Ponderação da razão...

Ponderação da razão...

Às vezes apetecia-me escrever cobras e lagartos, soltar as flamejantes labaredas que se envolvem na alma. Tenho momentos que as batalhas entre a emocionalidade do corpo, se gladiam com a sensibilidade da alma e quando isso acontece, dentro de mim, sinto uma erupção de inconformismos e só mesmo recorrendo à razão consigo acalmar o íntimo. Estou nesses dias, acordei como um cão raivoso, mas, ao mesmo tempo, dócil e carinhoso como um golfinho. É nesta envolvência de domador da matilha que ladra aos ouvidos dos crápulas e os sons sociais dos golfinhos, que assobio aos iluminados.

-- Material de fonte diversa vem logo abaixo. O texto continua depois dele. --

Chromatin organisation > chromatin structure > structure modulation > regulatory factor (DEK)
Oropetium thomaeum, MapMan bin assignment (PLAZA 5.0)

Identifier: 12.1.4.1
Parent terms: is a Chromatin organisation > chromatin structure > structure modulation

Genes assigned to this bin (3):
- Ot_Chr3_gn33754
- Ot_Chr4_g24586
- Ot_Chr4_g25093
# Histidine metabolism - Nocardia otitidiscaviarum
KEGG pathway nod00340
Organism: Nocardia otitidiscaviarum (Prokaryotes > Bacteria > Actinomycetota > Nocardia)
Class: Metabolism > Amino acid metabolism

## Histidine biosynthesis, PRPP => histidine (module M00026, complete in this genome)
(1) 5-Phospho-alpha-D-ribose 1-diphosphate <=> 1-(5-Phospho-D-ribosyl)-ATP. 1-(5-Phospho-D-ribosyl)-ATP + Diphosphate <=> ATP + 5-Phospho-alpha-D-ribose 1-diphosphate (R01071, EC 2.4.2.17). Catalysed by ATP phosphoribosyltransferase: FOH10_12225.
(2) 1-(5-Phospho-D-ribosyl)-ATP => Phosphoribosyl-AMP. 1-(5-Phospho-D-ribosyl)-ATP + H2O <=> Phosphoribosyl-AMP + Diphosphate (R04035, EC 3.6.1.31). Catalysed by phosphoribosyl-ATP pyrophosphohydrolase: FOH10_12220.
(3) Phosphoribosyl-AMP => 5-(5-Phospho-D-ribosylaminoformimino)-1-(5-phosphoribosyl)-imidazole-4-carboxamide. Phosphoribosyl-AMP + H2O <=> 5-(5-Phospho-D-ribosylaminoformimino)-1-(5-phosphoribosyl)-imidazole-4-carboxamide (R04037, EC 3.5.4.19). Catalysed by phosphoribosyl-AMP cyclohydrolase: hisI (FOH10_08885).
(4) 5-(5-Phospho-D-ribosylaminoformimino)-1-(5-phosphoribosyl)-imidazole-4-carboxamide <=> N-(5'-Phospho-D-1'-ribulosylformimino)-5-amino-1-(5''-phospho-D-ribosyl)-4-imidazolecarboxamide (R04640, EC 5.3.1.16). Catalysed by phosphoribosyl isomerase A: priA (FOH10_08870).
(5) N-(5'-Phospho-D-1'-ribulosylformimino)-5-amino-1-(5''-phospho-D-ribosyl)-4-imidazolecarboxamide => D-erythro-1-(Imidazol-4-yl)glycerol 3-phosphate. N-(5'-Phospho-D-1'-ribulosylformimino)-5-amino-1-(5''-phospho-D-ribosyl)-4-imidazolecarboxamide + L-Glutamine <=> D-erythro-1-(Imidazol-4-yl)glycerol 3-phosphate + 1-(5'-Phosphoribosyl)-5-amino-4-imidazolecarboxamide + L-Glutamate (R04558, EC 4.3.2.10). Catalysed by imidazole glycerol-phosphate synthase subunit HisF: hisF (FOH10_08880); imidazole glycerol-phosphate synthase subunit HisH: hisH (FOH10_08855).
(6) D-erythro-1-(Imidazol-4-yl)glycerol 3-phosphate => 3-(Imidazol-4-yl)-2-oxopropyl phosphate. D-erythro-1-(Imidazol-4-yl)glycerol 3-phosphate <=> 3-(Imidazol-4-yl)-2-oxopropyl phosphate + H2O (R03457, EC 4.2.1.19). Catalysed by imidazoleglycerol-phosphate dehydratase: hisB (FOH10_08850).
(7) 3-(Imidazol-4-yl)-2-oxopropyl phosphate <=> L-Histidinol phosphate. L-Histidinol phosphate + 2-Oxoglutarate <=> 3-(Imidazol-4-yl)-2-oxopropyl phosphate + L-Glutamate (R03243, EC 2.6.1.9). Catalysed by histidinol-phosphate aminotransferase: FOH10_06945, FOH10_32580, FOH10_08845, hisC (FOH10_30485).
(8) L-Histidinol phosphate => L-Histidinol. L-Histidinol phosphate + H2O <=> L-Histidinol + Orthophosphate (R03013, EC 3.1.3.15). Catalysed by histidinol-phosphatase: hisN (FOH10_04895).
(9) L-Histidinol => L-Histidinal. L-Histidinol + NAD+ <=> L-Histidinal + NADH + H+ (R03012, EC 1.1.1.23). Catalysed by histidinol dehydrogenase: hisD (FOH10_08840).
(10) L-Histidinal => L-Histidine. L-Histidinal + H2O + NAD+ <=> L-Histidine + NADH + H+ (R01163, EC 1.1.1.23). Catalysed by histidinol dehydrogenase: hisD.

## Histidine degradation, histidine => N-formiminoglutamate => glutamate (module M00045, partly present)
(1) L-Histidine => Urocanate. L-Histidine <=> Urocanate + Ammonia (R01168, EC 4.3.1.3). Catalysed by histidine ammonia-lyase: hutH (FOH10_05380).
(2) Urocanate => 4-Imidazolone-5-propanoate. 4-Imidazolone-5-propanoate <=> Urocanate + H2O (R02914, EC 4.2.1.49). Catalysed by urocanate hydratase: FOH10_05385.
(3) 4-Imidazolone-5-propanoate => N-Formimino-L-glutamate. 4-Imidazolone-5-propanoate + H2O <=> N-Formimino-L-glutamate (R02288, EC 3.5.2.7). Catalysed by imidazolonepropionase: FOH10_09020.
(4) N-Formimino-L-glutamate => N-Formyl-L-glutamate. Reaction R02286. No gene of this genome is placed on this step.
(5) N-Formyl-L-glutamate => L-Glutamate. Reaction R00525. No gene of this genome is placed on this step.

## Ergothioneine biosynthesis, bacteria, histidine => ergothioneine (module M01062, partly present)
(1) L-Glutamate + L-Cysteine => gamma-L-Glutamyl-L-cysteine. ATP + L-Glutamate + L-Cysteine <=> ADP + Orthophosphate + gamma-L-Glutamyl-L-cysteine (R00894, EC 6.3.2.2). Catalysed by glutamate---cysteine ligase: egtA (FOH10_01800).
(2) New starting compound: L-Histidine => Hercynine. L-Histidine + 3 S-Adenosyl-L-methionine + H+ <=> Hercynine + 3 S-Adenosyl-L-homocysteine (R01169, EC 2.1.1.44). Catalysed by L-histidine Nalpha-methyltransferase: egtD (FOH10_01820).
(3) gamma-L-Glutamyl-L-cysteine + Hercynine => gamma-L-Glutamyl-S-(hercyn-2-yl)-L-cysteine S-oxide. Hercynine + gamma-L-Glutamyl-L-cysteine + Oxygen <=> gamma-L-Glutamyl-S-(hercyn-2-yl)-L-cysteine S-oxide + H2O (R11013, EC 1.14.99.50). Catalysed by gamma-glutamyl hercynylcysteine S-oxide synthase: FOH10_01805.
(4) gamma-L-Glutamyl-S-(hercyn-2-yl)-L-cysteine S-oxide => S-(Hercyn-2-yl)-L-cysteine S-oxide. gamma-L-Glutamyl-S-(hercyn-2-yl)-L-cysteine S-oxide + H2O <=> S-(Hercyn-2-yl)-L-cysteine S-oxide + L-Glutamate (R11021, EC 3.5.1.118). Catalysed by gamma-glutamyl hercynylcysteine S-oxide hydrolase: FOH10_01815.
(5) S-(Hercyn-2-yl)-L-cysteine S-oxide => Ergothioneine. Reaction R11023. No gene of this genome is placed on this step.

## Further reactions
* Imidazole-4-acetaldehyde => Imidazole-4-acetate. Imidazole-4-acetaldehyde + NAD+ + H2O <=> Imidazole-4-acetate + NADH + H+ (R04065, EC 1.2.1.3). Catalysed by aldehyde dehydrogenase (NAD+): FOH10_29825, FOH10_32775.
* N-Methylhistamine => Methylimidazole acetaldehyde. N-Methylhistamine + H2O + Oxygen <=> Methylimidazole acetaldehyde + Ammonia + Hydrogen peroxide (R04674, EC 1.4.3.4). Catalysed by monoamine oxidase: FOH10_20470, FOH10_13415.

## Modules complete in this genome
* Histidine biosynthesis, PRPP => histidine (M00026)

Aqui estou sentado, no sexagésimo segundo andar, quase no cimo das nuvens, apreciar ao longe esta sociedade que se esgana e afoga em desvarios e fúteis loucuras. 
Tento assobiar bem longe através da enorme vidraça, mas apenas recebo os ecos dos próprios gritos de consternação desta humanidade insensível que se come reciprocamente como abutres. Nem deixam sobras das carcaças dos devorados pela malvadez, que num ápice comem-nos literalmente vivos e sem piedade nem misericórdia.

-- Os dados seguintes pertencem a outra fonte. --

Pavir.1NG366700 Pavir.1NG367100 Pavir.1NG367700 Pavir.1NG368800 Pavir.1NG368900 Pavir.1NG369300 Pavir.1NG370600 Pavir.1NG370700 Pavir.1NG371400 Pavir.1NG371900 Pavir.1NG372000 Pavir.1NG372100 Pavir.1NG372200 Pavir.1NG372600 Pavir.1NG372800 Pavir.1NG373400 Pavir.1NG375000 Pavir.1NG375200 Pavir.1NG376200 Pavir.1NG376600 Pavir.1NG377400 Pavir.1NG377600 Pavir.1NG377900 Pavir.1NG378900 Pavir.1NG379800
Pavir.1NG379900 Pavir.1NG380800 Pavir.1NG381300 Pavir.1NG382100 Pavir.1NG382200 Pavir.1NG382400 Pavir.1NG382500 Pavir.1NG382900 Pavir.1NG383100 Pavir.1NG383400 Pavir.1NG383500 Pavir.1NG384700 Pavir.1NG384900 Pavir.1NG385400 Pavir.1NG385800 Pavir.1NG386200 Pavir.1NG386700 Pavir.1NG386900 Pavir.1NG387300 Pavir.1NG387400 Pavir.1NG388000 Pavir.1NG389100 Pavir.1NG389200 Pavir.1NG389900 Pavir.1NG390800
Pavir.1NG391400 Pavir.1NG392500 Pavir.1NG392700 Pavir.1NG394000 Pavir.1NG394300 Pavir.1NG394700 Pavir.1NG394800 Pavir.1NG395200 Pavir.1NG395500 Pavir.1NG396900 Pavir.1NG397100 Pavir.1NG397900 Pavir.1NG398000 Pavir.1NG398100 Pavir.1NG399000 Pavir.1NG399500 Pavir.1NG401000 Pavir.1NG401100 Pavir.1NG404600 Pavir.1NG404800 Pavir.1NG404900 Pavir.1NG405000 Pavir.1NG405300 Pavir.1NG407600 Pavir.1NG409100
Pavir.1NG410100 Pavir.1NG410200 Pavir.1NG410600 Pavir.1NG410700 Pavir.1NG411000 Pavir.1NG411300 Pavir.1NG412100 Pavir.1NG412200 Pavir.1NG412300 Pavir.1NG413100 Pavir.1NG413200 Pavir.1NG413300 Pavir.1NG414400 Pavir.1NG414700 Pavir.1NG415700 Pavir.1NG415900 Pavir.1NG416600 Pavir.1NG417300 Pavir.1NG417400 Pavir.1NG417900 Pavir.1NG418000 Pavir.1NG419600 Pavir.1NG419900 Pavir.1NG420000 Pavir.1NG420100
Pavir.1NG420500 Pavir.1NG421500 Pavir.1NG421600 Pavir.1NG422500 Pavir.1NG422600 Pavir.1NG424000 Pavir.1NG424400 Pavir.1NG424700 Pavir.1NG425300 Pavir.1NG425900 Pavir.1NG426000 Pavir.1NG426400 Pavir.1NG427400 Pavir.1NG427800 Pavir.1NG428000 Pavir.1NG428100 Pavir.1NG430800 Pavir.1NG431200 Pavir.1NG431300 Pavir.1NG431600 Pavir.1NG432600 Pavir.1NG434100 Pavir.1NG435400 Pavir.1NG435800 Pavir.1NG436500
Pavir.1NG438800 Pavir.1NG439300 Pavir.1NG439700 Pavir.1NG440900 Pavir.1NG441400 Pavir.1NG441600 Pavir.1NG443200 Pavir.1NG443700 Pavir.1NG443800 Pavir.1NG444900 Pavir.1NG446300 Pavir.1NG446500 Pavir.1NG446600 Pavir.1NG447400 Pavir.1NG448100 Pavir.1NG448600 Pavir.1NG449100 Pavir.1NG449200 Pavir.1NG451100 Pavir.1NG451200 Pavir.1NG451300 Pavir.1NG451600 Pavir.1NG451800 Pavir.1NG451900 Pavir.1NG453000
Pavir.1NG453200 Pavir.1NG453800 Pavir.1NG453900 Pavir.1NG454000 Pavir.1NG454200 Pavir.1NG454300 Pavir.1NG454700 Pavir.1NG455500 Pavir.1NG455900 Pavir.1NG456500 Pavir.1NG456800 Pavir.1NG457800 Pavir.1NG457900 Pavir.1NG459100 Pavir.1NG460300 Pavir.1NG460400 Pavir.1NG460600 Pavir.1NG460800 Pavir.1NG461200 Pavir.1NG461300 Pavir.1NG461400 Pavir.1NG461800 Pavir.1NG462100 Pavir.1NG462800 Pavir.1NG462900
Pavir.1NG464700 Pavir.1NG465400 Pavir.1NG465600 Pavir.1NG467000 Pavir.1NG467100 Pavir.1NG467200 Pavir.1NG467500 Pavir.1NG467900 Pavir.1NG468000 Pavir.1NG468300 Pavir.1NG468800 Pavir.1NG468900 Pavir.1NG469000 Pavir.1NG470100 Pavir.1NG470500 Pavir.1NG470600 Pavir.1NG471100 Pavir.1NG471200 Pavir.1NG471400 Pavir.1NG471500 Pavir.1NG472100 Pavir.1NG472800 Pavir.1NG473400 Pavir.1NG474100 Pavir.1NG474700
Pavir.1NG475000 Pavir.1NG475200 Pavir.1NG476300 Pavir.1NG477000 Pavir.1NG477300 Pavir.1NG477800 Pavir.1NG479300 Pavir.1NG480400 Pavir.1NG480600 Pavir.1NG481300 Pavir.1NG481800 Pavir.1NG483700 Pavir.1NG483800 Pavir.1NG484300 Pavir.1NG486100 Pavir.1NG486700 Pavir.1NG487000 Pavir.1NG487100 Pavir.1NG487800 Pavir.1NG488300 Pavir.1NG489300 Pavir.1NG489400 Pavir.1NG489500 Pavir.1NG489600 Pavir.1NG489900
Pavir.1NG490300 Pavir.1NG490600 Pavir.1NG495000 Pavir.1NG495200 Pavir.1NG496600 Pavir.1NG497900 Pavir.1NG498000 Pavir.1NG499200 Pavir.1NG500000 Pavir.1NG500600 Pavir.1NG500700 Pavir.1NG501500 Pavir.1NG502300 Pavir.1NG502400 Pavir.1NG502500 Pavir.1NG503100 Pavir.1NG503700 Pavir.1NG503800 Pavir.1NG503900 Pavir.1NG506100 Pavir.1NG506200 Pavir.1NG506300 Pavir.1NG506500 Pavir.1NG508200 Pavir.1NG508500
Pavir.1NG508600 Pavir.1NG509100 Pavir.1NG509500 Pavir.1NG510400 Pavir.1NG510600 Pavir.1NG510700 Pavir.1NG511700 Pavir.1NG512300 Pavir.1NG512400 Pavir.1NG512600 Pavir.1NG513600 Pavir.1NG513700 Pavir.1NG513800 Pavir.1NG514100 Pavir.1NG514900 Pavir.1NG515300 Pavir.1NG515500 Pavir.1NG515600 Pavir.1NG516600 Pavir.1NG516800 Pavir.1NG517400 Pavir.1NG520000 Pavir.1NG520800 Pavir.1NG520900 Pavir.1NG521500
Pavir.1NG522100 Pavir.1NG522500 Pavir.1NG522700 Pavir.1NG522800 Pavir.1NG523100 Pavir.1NG523500 Pavir.1NG523900 Pavir.1NG524500 Pavir.1NG524900 Pavir.1NG525200 Pavir.1NG527700 Pavir.1NG528000 Pavir.1NG529700 Pavir.1NG530200 Pavir.1NG532200 Pavir.1NG532400 Pavir.1NG532700 Pavir.1NG533000 Pavir.1NG533800 Pavir.1NG534100 Pavir.1NG534400 Pavir.1NG535300 Pavir.1NG536000 Pavir.1NG536200 Pavir.1NG536500
Pavir.1NG536800 Pavir.1NG537000 Pavir.1NG537300 Pavir.1NG537900 Pavir.1NG538100 Pavir.1NG538800 Pavir.1NG538900 Pavir.1NG539100 Pavir.1NG540400 Pavir.1NG541400 Pavir.1NG541500 Pavir.1NG541800 Pavir.1NG541900 Pavir.1NG542000 Pavir.1NG542500 Pavir.1NG542600 Pavir.1NG543500 Pavir.1NG543700 Pavir.1NG544200 Pavir.1NG544500 Pavir.1NG544600 Pavir.1NG544700 Pavir.1NG545300 Pavir.1NG545500 Pavir.1NG546600
Pavir.1NG547500 Pavir.1NG548100 Pavir.1NG549200 Pavir.1NG550100 Pavir.1NG550300 Pavir.1NG551000 Pavir.1NG551400 Pavir.1NG552000 Pavir.1NG552100 Pavir.1NG552300 Pavir.1NG552400 Pavir.1NG553400 Pavir.1NG553500 Pavir.1NG553700 Pavir.1NG553900 Pavir.1NG554400 Pavir.1NG554500 Pavir.1NG554600 Pavir.1NG554900 Pavir.1NG555000 Pavir.1NG556000 Pavir.1NG556100 Pavir.1NG556600 Pavir.1NG556700 Pavir.1NG557400
Pavir.1NG557600 Pavir.1NG557800 Pavir.1NG558500 Pavir.1NG558900 Pavir.1NG559000 Pavir.1NG559100 Pavir.1NG559200 Pavir.1NG559500 Pavir.1NG559600 Pavir.1NG560100 Pavir.1NG560200 Pavir.1NG560600 Pavir.1NG560700 Pavir.1NG561300 Pavir.1NG561400 Pavir.1NG561800 Pavir.1NG562800 Pavir.1NG562900 Pavir.1NG563000 Pavir.1NG565000 Pavir.1NG565300 Pavir.1NG565400 Pavir.2KG000700 Pavir.2KG000800 Pavir.2KG000900
Pavir.2KG001000 Pavir.2KG001400 Pavir.2KG002200 Pavir.2KG002300 Pavir.2KG002400 Pavir.2KG002500 Pavir.2KG002600 Pavir.2KG003300 Pavir.2KG003400 Pavir.2KG003600 Pavir.2KG005000 Pavir.2KG005100 Pavir.2KG005500 Pavir.2KG006300 Pavir.2KG006900 Pavir.2KG007400 Pavir.2KG007500 Pavir.2KG007600 Pavir.2KG007800 Pavir.2KG008600 Pavir.2KG009900 Pavir.2KG010300 Pavir.2KG010600 Pavir.2KG011300 Pavir.2KG011900
Pavir.2KG013100 Pavir.2KG014900 Pavir.2KG015500 Pavir.2KG016500 Pavir.2KG018100 Pavir.2KG018600 Pavir.2KG020400 Pavir.2KG020500 Pavir.2KG020800 Pavir.2KG020900 Pavir.2KG023000 Pavir.2KG023200 Pavir.2KG023400 Pavir.2KG023500 Pavir.2KG023600 Pavir.2KG024200 Pavir.2KG025800 Pavir.2KG025900 Pavir.2KG026200 Pavir.2KG028000 Pavir.2KG028700 Pavir.2KG029800 Pavir.2KG030000 Pavir.2KG031200 Pavir.2KG033200
Pavir.2KG034400 Pavir.2KG035400 Pavir.2KG035900 Pavir.2KG037200 Pavir.2KG037300 Pavir.2KG037400 Pavir.2KG037500 Pavir.2KG038000 Pavir.2KG038600 Pavir.2KG039200 Pavir.2KG040200 Pavir.2KG040600 Pavir.2KG040800 Pavir.2KG040900 Pavir.2KG041000 Pavir.2KG042800 Pavir.2KG043000 Pavir.2KG043100 Pavir.2KG043400 Pavir.2KG043800 Pavir.2KG044300 Pavir.2KG044400 Pavir.2KG044600 Pavir.2KG046100 Pavir.2KG046200
Pavir.2KG046300 Pavir.2KG046500 Pavir.2KG046600 Pavir.2KG047000 Pavir.2KG047100 Pavir.2KG047200 Pavir.2KG049000 Pavir.2KG049900 Pavir.2KG050400 Pavir.2KG050600 Pavir.2KG051800 Pavir.2KG053100 Pavir.2KG053700 Pavir.2KG054000 Pavir.2KG054100 Pavir.2KG054300 Pavir.2KG054400 Pavir.2KG054800 Pavir.2KG055000 Pavir.2KG055500 Pavir.2KG056200 Pavir.2KG056400 Pavir.2KG056900 Pavir.2KG057100 Pavir.2KG057900
Pavir.2KG058200 Pavir.2KG058700 Pavir.2KG059000 Pavir.2KG059600 Pavir.2KG059800 Pavir.2KG059900 Pavir.2KG060500 Pavir.2KG060700 Pavir.2KG061200 Pavir.2KG061800 Pavir.2KG062400 Pavir.2KG062600 Pavir.2KG062800 Pavir.2KG062900 Pavir.2KG063300 Pavir.2KG063400 Pavir.2KG063900 Pavir.2KG064000 Pavir.2KG064800 Pavir.2KG064900 Pavir.2KG065100 Pavir.2KG065300 Pavir.2KG065600 Pavir.2KG066100 Pavir.2KG066500
Pavir.2KG066700 Pavir.2KG067300 Pavir.2KG067700 Pavir.2KG068000 Pavir.2KG069100 Pavir.2KG070300 Pavir.2KG071000 Pavir.2KG071100 Pavir.2KG071200 Pavir.2KG071300 Pavir.2KG071600 Pavir.2KG071700 Pavir.2KG071800 Pavir.2KG071900 Pavir.2KG072300 Pavir.2KG072400 Pavir.2KG073000 Pavir.2KG073100 Pavir.2KG073600 Pavir.2KG073800 Pavir.2KG074700 Pavir.2KG074800 Pavir.2KG075800 Pavir.2KG076300 Pavir.2KG076400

Preciso de pensar e refletir para não entrar nesta espiral de perturbações.
A velhice pode ser um defeito, quanto mais não seja pela falta das faculdades de outrora, mas o coração, esse ainda bate forte, o espírito tem noção de tudo o que me rodeia, o corpo, como sinal de vitalidade, também respira desejos, a alma, essa cada vez mais se comove com as injustiças e o cérebro continua vivamente pensante.
Também mudei, tenho noção disso, mas a humanização essa apodrece rapidamente todos os dias. Gradualmente se confundem os valores pilares de uma sociedade justa, em harmonia, em partilha comum, até chegar o momento em que seremos sugados pelo abismo. Uma sociedade perigosamente mais divisionista e extremada, onde um olhar sedutor, é assédio, em que a liberdade de expressão se mistura com insultos, onde elogiar, se converte em faltas de respeito e muitos outros adjetivos dissimulados de labaredas venenosas, que facilmente se espalham pelas bocas daqueles que deveriam ter contenção e serem o exemplo da honradez.

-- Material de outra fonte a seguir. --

PK00539.1_3, PK00543.1_2, PK00544.1, PK00544.2, PK00547.1, PK00548.1_3, PK00548.2, PK00548.2_2, PK00555.1_2, PK00555.1_4, PK00555.2_2, PK00555.2_3, PK00560.1_3, PK00562.1, PK00562.2, PK00564.1_4, PK00574.1_2, PK00575.2, PK00576.1, PK00576.2, PK00577.2, PK00579.1_3, PK00580.1, PK00584.1, PK00584.2,
PK00585.1_2, PK00585.2_2, PK00586.1, PK00593.1, PK00593.1_2, PK00594.1, PK00600.1_2, PK00600.2, PK00601.1_2, PK00601.1_3, PK00602.1, PK00610.1_2, PK00610.2, PK00610.3, PK00610.3_2, PK00611.2, PK00616.1_3, PK00616.1_4, PK00627.1, PK00627.1_2, PK00629.1_2, PK00629.2_2, PK00630.1_2, PK00630.3, PK00630.5,
PK00630.6, PK00632.1, PK00632.2, PK00634.1, PK00634.1_2, PK00634.1_4, PK00636.1, PK00636.1_3, PK00636.1_4, PK00636.1_5, PK00636.2, PK00637.1_3, PK00651.1, PK00653.1, PK00657.1, PK00659.2, PK00663.1_4, PK00663.2_2, PK00665.1, PK00665.2, PK00669.1_3, PK00669.2, PK00669.3_2, PK00670.2, PK00670.3,
PK00670.4, PK00673.1_2, PK00674.1, PK00677.1_2, PK00679.1_2, PK00690.1_2, PK00690.1_3, PK00690.1_4, PK00698.1_2, PK00700.1_2, PK00702.12, PK00702.20, PK00707.1, PK00711.2_3, PK00713.3, PK00715.1, PK00720.3_2, PK00733.1, PK00733.2, PK00734.1, PK00735.2_2, PK00735.2_5, PK00735.4, PK00736.5_2, PK00738.1_2,
PK00739.1, PK00743.1, PK00743.1_2, PK00749.1, PK00754.1, PK00754.2, PK00754.3, PK00765.1, PK00772.2_2, PK00773.1, PK00776.2, PK00778.2, PK00782.1, PK00782.2, PK00784.1, PK00785.1_3, PK00787.1, PK00787.1_2, PK00789.1, PK00795.1, PK00798.2_3, PK00800.1, PK00800.2, PK00801.1_4, PK00801.2_2,
PK00807.2, PK00814.1, PK00823.3, PK00827.1_2, PK00831.5_2, PK00832.1, PK00833.1_3, PK00833.1_5, PK00833.2_2, PK00833.2_3, PK00833.3, PK00833.3_2, PK00833.3_3, PK00834.1_5, PK00834.2_4, PK00834.3_2, PK00837.1_6, PK00838.1, PK00838.1_2, PK00838.1_6, PK00838.5, PK00840.1, PK00841.1, PK00843.1, PK00854.1_2,
PK00855.1_3, PK00855.2_2, PK00858.1, PK00861.1, PK00861.1_2, PK00861.2, PK00864.1, PK00864.2, PK00864.3, PK00865.1, PK00872.1, PK00872.1_5, PK00872.1_6, PK00872.3, PK00872.3_2, PK00874.1, PK00876.3, PK00876.4, PK00877.1_2, PK00886.2, PK00886.4, PK00888.2, PK00888.2_2, PK00888.3, PK00888.3_2,
PK00896.1_2, PK00907.1, PK00908.1, PK00908.1_2, PK00912.1_2, PK00914.1, PK00921.1_4, PK00921.3_4, PK00922.1_2, PK00926.1_2, PK00927.1, PK00929.1_2, PK00939.1, PK00942.1, PK00945.1, PK00945.1_2, PK00949.1, PK00954.1_3, PK00958.1, PK00960.1, PK00962.1, PK00962.1_2, PK00962.1_4, PK00962.1_5, PK00965.1,
PK00966.1_3, PK00966.2_3, PK00973.1_2, PK00973.3_2, PK00977.3, PK00983.1_4, PK00984.1_2, PK00984.2, PK00989.1_2, PK00990.1, PK00991.1_2, PK00994.1_2, PK00994.2_2, PK00994.2_3, PK01002.2, PK01005.1, PK01005.2, PK01007.1, PK01014.1, PK01015.1, PK01015.2, PK01017.1, PK01020.1, PK01022.1, PK01022.1_2,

Cresci num ninho de carinhos, com olhares de ternura, com abraços afetuosos, com corações a transbordar de amor, onde errar era humano e pedir desculpa, um sinal nobre, de humildade.
Quando os amores se esvaem em ódios e a compaixão na indiferença, todos temos de apelar à pureza do sentimento, à ponderação da razão.